→ **Data for review**:

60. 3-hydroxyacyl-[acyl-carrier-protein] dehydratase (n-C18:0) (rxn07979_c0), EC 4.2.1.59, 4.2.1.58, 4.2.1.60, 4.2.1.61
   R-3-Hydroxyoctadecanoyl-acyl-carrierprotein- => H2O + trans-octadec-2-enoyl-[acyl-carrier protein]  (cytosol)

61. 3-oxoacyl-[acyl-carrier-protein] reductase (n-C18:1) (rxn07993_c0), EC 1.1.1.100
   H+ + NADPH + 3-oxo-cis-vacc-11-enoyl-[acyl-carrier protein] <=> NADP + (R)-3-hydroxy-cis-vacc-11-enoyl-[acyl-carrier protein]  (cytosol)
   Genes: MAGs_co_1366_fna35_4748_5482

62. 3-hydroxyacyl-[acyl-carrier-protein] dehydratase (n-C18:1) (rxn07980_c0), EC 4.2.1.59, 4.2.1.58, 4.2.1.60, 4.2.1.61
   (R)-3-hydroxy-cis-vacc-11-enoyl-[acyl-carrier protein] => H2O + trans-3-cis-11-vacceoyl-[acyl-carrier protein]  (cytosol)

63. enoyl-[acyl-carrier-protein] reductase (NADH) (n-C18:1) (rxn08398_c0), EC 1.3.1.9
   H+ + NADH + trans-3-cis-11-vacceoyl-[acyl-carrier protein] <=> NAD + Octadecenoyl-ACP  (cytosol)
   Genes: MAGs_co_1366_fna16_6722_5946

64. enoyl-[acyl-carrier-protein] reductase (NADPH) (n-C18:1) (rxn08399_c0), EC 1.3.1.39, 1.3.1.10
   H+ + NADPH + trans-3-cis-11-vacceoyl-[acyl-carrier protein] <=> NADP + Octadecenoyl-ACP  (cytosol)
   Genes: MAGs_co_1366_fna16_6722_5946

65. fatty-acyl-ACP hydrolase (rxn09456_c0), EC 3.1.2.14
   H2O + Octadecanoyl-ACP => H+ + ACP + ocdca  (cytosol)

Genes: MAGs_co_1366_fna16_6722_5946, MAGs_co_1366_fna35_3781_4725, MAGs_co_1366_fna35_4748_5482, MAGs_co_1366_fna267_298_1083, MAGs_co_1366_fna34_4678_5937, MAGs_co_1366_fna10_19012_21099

--

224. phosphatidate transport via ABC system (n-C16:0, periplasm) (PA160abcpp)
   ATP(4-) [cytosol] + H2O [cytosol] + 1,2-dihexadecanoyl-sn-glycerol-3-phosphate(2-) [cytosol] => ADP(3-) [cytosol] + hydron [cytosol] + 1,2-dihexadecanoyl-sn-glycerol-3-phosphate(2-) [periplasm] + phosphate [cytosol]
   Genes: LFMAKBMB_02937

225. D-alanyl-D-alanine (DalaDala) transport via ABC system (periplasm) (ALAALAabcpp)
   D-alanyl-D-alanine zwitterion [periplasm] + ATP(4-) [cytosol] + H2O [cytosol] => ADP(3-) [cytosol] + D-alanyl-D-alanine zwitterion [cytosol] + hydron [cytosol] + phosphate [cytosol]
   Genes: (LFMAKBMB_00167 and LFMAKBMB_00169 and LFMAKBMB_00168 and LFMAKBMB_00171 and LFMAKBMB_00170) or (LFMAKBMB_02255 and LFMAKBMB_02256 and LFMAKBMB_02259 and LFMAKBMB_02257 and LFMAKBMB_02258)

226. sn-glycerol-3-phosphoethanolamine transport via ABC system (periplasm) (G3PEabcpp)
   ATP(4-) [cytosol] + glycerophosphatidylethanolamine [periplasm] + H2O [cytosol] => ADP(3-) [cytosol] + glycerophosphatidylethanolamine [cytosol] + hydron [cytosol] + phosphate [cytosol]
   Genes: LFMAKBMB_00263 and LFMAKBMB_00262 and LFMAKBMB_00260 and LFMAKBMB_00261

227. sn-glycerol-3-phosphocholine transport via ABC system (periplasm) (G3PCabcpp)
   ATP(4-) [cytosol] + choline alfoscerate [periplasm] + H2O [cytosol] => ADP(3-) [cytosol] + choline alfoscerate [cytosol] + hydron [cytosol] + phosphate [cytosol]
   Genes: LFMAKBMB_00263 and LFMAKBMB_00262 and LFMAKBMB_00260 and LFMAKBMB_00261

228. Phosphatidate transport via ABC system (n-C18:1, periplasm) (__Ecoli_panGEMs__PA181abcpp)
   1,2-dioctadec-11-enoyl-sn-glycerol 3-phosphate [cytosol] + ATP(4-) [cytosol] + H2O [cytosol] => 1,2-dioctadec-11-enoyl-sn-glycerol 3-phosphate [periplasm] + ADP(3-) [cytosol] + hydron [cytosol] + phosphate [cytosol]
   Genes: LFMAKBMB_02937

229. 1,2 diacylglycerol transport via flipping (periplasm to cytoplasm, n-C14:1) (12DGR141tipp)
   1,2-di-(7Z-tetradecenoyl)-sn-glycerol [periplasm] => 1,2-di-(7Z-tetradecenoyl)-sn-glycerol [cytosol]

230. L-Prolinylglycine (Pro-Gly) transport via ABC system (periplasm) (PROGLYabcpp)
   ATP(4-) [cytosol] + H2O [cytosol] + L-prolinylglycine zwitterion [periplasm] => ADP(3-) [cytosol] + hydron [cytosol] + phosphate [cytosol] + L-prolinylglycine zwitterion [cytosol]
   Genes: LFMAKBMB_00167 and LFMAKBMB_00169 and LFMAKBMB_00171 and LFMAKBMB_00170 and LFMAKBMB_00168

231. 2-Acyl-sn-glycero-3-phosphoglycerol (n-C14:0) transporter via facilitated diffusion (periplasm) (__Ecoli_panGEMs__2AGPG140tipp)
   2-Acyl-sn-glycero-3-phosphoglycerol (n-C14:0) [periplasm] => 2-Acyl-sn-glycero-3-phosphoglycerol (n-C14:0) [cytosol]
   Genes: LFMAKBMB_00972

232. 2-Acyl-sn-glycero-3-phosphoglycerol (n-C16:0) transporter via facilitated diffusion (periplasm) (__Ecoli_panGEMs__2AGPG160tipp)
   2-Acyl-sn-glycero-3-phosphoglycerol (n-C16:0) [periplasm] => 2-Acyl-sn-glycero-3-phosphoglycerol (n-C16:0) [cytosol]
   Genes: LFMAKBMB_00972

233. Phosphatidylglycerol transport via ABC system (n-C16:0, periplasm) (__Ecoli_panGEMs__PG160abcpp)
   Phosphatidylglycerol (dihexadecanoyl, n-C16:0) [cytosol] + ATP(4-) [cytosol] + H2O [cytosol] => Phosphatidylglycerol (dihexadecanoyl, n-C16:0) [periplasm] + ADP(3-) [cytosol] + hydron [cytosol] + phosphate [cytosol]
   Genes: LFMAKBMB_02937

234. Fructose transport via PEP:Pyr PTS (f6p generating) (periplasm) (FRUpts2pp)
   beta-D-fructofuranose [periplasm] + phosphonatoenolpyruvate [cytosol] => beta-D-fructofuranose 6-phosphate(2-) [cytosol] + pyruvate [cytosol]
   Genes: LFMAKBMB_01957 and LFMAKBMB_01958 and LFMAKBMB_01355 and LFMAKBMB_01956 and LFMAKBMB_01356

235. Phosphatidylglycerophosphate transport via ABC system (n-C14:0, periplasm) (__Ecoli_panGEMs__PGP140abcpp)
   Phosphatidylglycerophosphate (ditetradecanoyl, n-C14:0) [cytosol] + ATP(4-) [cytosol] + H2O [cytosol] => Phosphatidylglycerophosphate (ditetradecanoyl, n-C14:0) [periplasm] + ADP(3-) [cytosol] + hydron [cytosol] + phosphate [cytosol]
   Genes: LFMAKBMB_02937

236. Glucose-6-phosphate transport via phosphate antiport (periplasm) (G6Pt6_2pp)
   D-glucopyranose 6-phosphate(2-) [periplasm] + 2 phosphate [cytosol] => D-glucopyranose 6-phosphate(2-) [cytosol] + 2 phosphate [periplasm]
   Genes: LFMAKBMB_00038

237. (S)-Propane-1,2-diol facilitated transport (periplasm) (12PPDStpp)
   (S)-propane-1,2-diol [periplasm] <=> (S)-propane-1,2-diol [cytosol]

→ **What is needed**: Above are the records. Print exactly, and only, the lines from the line with "Genes: (LFMAKBMB_00167 and" to the line with "228. Phosphatidate transport", both inclusive.

→ **Response to this exercise**:
   Genes: (LFMAKBMB_00167 and LFMAKBMB_00169 and LFMAKBMB_00168 and LFMAKBMB_00171 and LFMAKBMB_00170) or (LFMAKBMB_02255 and LFMAKBMB_02256 and LFMAKBMB_02259 and LFMAKBMB_02257 and LFMAKBMB_02258)

226. sn-glycerol-3-phosphoethanolamine transport via ABC system (periplasm) (G3PEabcpp)
   ATP(4-) [cytosol] + glycerophosphatidylethanolamine [periplasm] + H2O [cytosol] => ADP(3-) [cytosol] + glycerophosphatidylethanolamine [cytosol] + hydron [cytosol] + phosphate [cytosol]
   Genes: LFMAKBMB_00263 and LFMAKBMB_00262 and LFMAKBMB_00260 and LFMAKBMB_00261

227. sn-glycerol-3-phosphocholine transport via ABC system (periplasm) (G3PCabcpp)
   ATP(4-) [cytosol] + choline alfoscerate [periplasm] + H2O [cytosol] => ADP(3-) [cytosol] + choline alfoscerate [cytosol] + hydron [cytosol] + phosphate [cytosol]
   Genes: LFMAKBMB_00263 and LFMAKBMB_00262 and LFMAKBMB_00260 and LFMAKBMB_00261

228. Phosphatidate transport via ABC system (n-C18:1, periplasm) (__Ecoli_panGEMs__PA181abcpp)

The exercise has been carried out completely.